### [Problem to solve]
The line with "[K21421; EC 1.-.-.-]", the line with "isoform X1 [K04403]", and all lines between them in the material below: return these exactly, and no others.

**** Records for this exercise

* nfkb1 (134859597): LOW QUALITY PROTEIN: nuclear factor NF-kappa-B p105 subunit [K02580]
* map1lc3cl (134859808): microtubule-associated proteins 1A/1B light chain 3C [K10435]
* mapk9 (134859865): mitogen-activated protein kinase 9 isoform X1 [K04440; EC 2.7.11.24]
* xiap (134859884): E3 ubiquitin-protein ligase XIAP [K04725; EC 2.3.2.27]
* sting1 (134860052): stimulator of interferon genes protein isoform X1 [K12654]
* cybb (134860878): cytochrome b-245 heavy chain isoform X1 [K21421; EC 1.-.-.-]
* nod1 (134861044): nucleotide-binding oligomerization domain-containing protein 1 isoform X1 [K08727]
* stat1a (134861047): signal transducer and activator of transcription 1a isoform X1 [K11220]
* gprc6a (134861363): G-protein coupled receptor family C group 6 member A [K04622]
* bcl2l1 (134861746): bcl-2-like protein 1 [K04570]
* zgc:92606 (134861792): gamma-aminobutyric acid receptor-associated protein-like 1 [K08341]
* atg12 (134861793): ubiquitin-like protein ATG12 [K08336]
* atg5 (134862296): autophagy protein 5 [K08339]
* tab1 (134862741): TGF-beta-activated kinase 1 and MAP3K7-binding protein 1 isoform X1 [K04403]
* trpm7 (134862894): transient receptor potential cation channel subfamily M member 7 isoform X1 [K04982; EC 2.7.11.1]
* tp53bp1 (134862925): TP53-binding protein 1 isoform X1 [K20915]
* ctsba (134863141): cathepsin B [K01363; EC 3.4.22.1]
* traf3 (134863192): TNF receptor-associated factor 3 [K03174]
* 134863390: proline-serine-threonine phosphatase-interacting protein 1-like isoform X1 [K12804]
* 134863473: gamma-aminobutyric acid receptor-associated protein-like 2 [K08341]
* cyba (134863513): cytochrome b-245 light chain [K08009]
* traf6 (134863706): TNF receptor-associated factor 6 [K03175; EC 2.3.2.27]
* fadd (134863816): protein FADD [K02373]
* nod2 (134863850): nucleotide-binding oligomerization domain-containing protein 2 [K10165]
* traf5 (134864101): TNF receptor-associated factor 5 [K09849]
* 134864240: interleukin 8 [K10030]
* pkn1a (134864468): serine/threonine-protein kinase N1 isoform X1 [K06071; EC 2.7.11.13]
* map1lc3c (134864895): microtubule-associated proteins 1A/1B light chain 3C [K10435]
* 134864997: pannexin 1 [K03443]
* itpr3 (134865125): inositol 1,4,5-trisphosphate receptor type 3 isoform X1 [K04960]
* mapk14a (134865324): mitogen-activated protein kinase 14A isoform X1 [K04441; EC 2.7.11.24]
* ripk2 (134865454): receptor-interacting serine/threonine-protein kinase 2 [K08846; EC 2.7.11.1]
* mfn1a (134865579): mitofusin-1 isoform X1 [K21356; EC 3.6.5.-]
* casp8 (134865670): caspase-8 [K04398; EC 3.4.22.61]
* 134865672: caspase-8-like isoform X1 [K04398; EC 3.4.22.61]
* pkn2a (134865785): serine/threonine-protein kinase N2 isoform X1 [K23691; EC 2.7.11.13]
Cysteine biosynthesis in Thermotomaculum hydrothermale AC55

Genome GCF_016592575.1 (Acidobacteriota); 4 of 8 orthologous groups present.

- CysN, Sulfate adenylyltransferase large subunit (COG2895; EC 2.7.7.4): TTHT_RS09365 (WP_201327713.1, 504 aa)
- CysH, Phosphoadenylyl sulfate (PAPS) reductase (COG0175; EC 1.8.4.8): TTHT_RS06655 (WP_201327197.1, 391 aa), TTHT_RS09375 (WP_269089385.1, 300 aa)
- CysE, Serine acetyltransferase (COG1045; EC 2.3.1.30): TTHT_RS07690 (WP_201327390.1, 205 aa)
- CysK, Cysteine synthase (COG0031; EC 2.5.1.47): TTHT_RS07335 (WP_201327323.1, 301 aa), TTHT_RS08895 (WP_201327619.1, 305 aa)
Not found in this genome: MET3 (COG2046), CysC (COG0529), CysJ (COG0369), CysI (COG0155)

********

### [Exercise solution]
* cybb (134860878): cytochrome b-245 heavy chain isoform X1 [K21421; EC 1.-.-.-]
* nod1 (134861044): nucleotide-binding oligomerization domain-containing protein 1 isoform X1 [K08727]
* stat1a (134861047): signal transducer and activator of transcription 1a isoform X1 [K11220]
* gprc6a (134861363): G-protein coupled receptor family C group 6 member A [K04622]
* bcl2l1 (134861746): bcl-2-like protein 1 [K04570]
* zgc:92606 (134861792): gamma-aminobutyric acid receptor-associated protein-like 1 [K08341]
* atg12 (134861793): ubiquitin-like protein ATG12 [K08336]
* atg5 (134862296): autophagy protein 5 [K08339]
* tab1 (134862741): TGF-beta-activated kinase 1 and MAP3K7-binding protein 1 isoform X1 [K04403]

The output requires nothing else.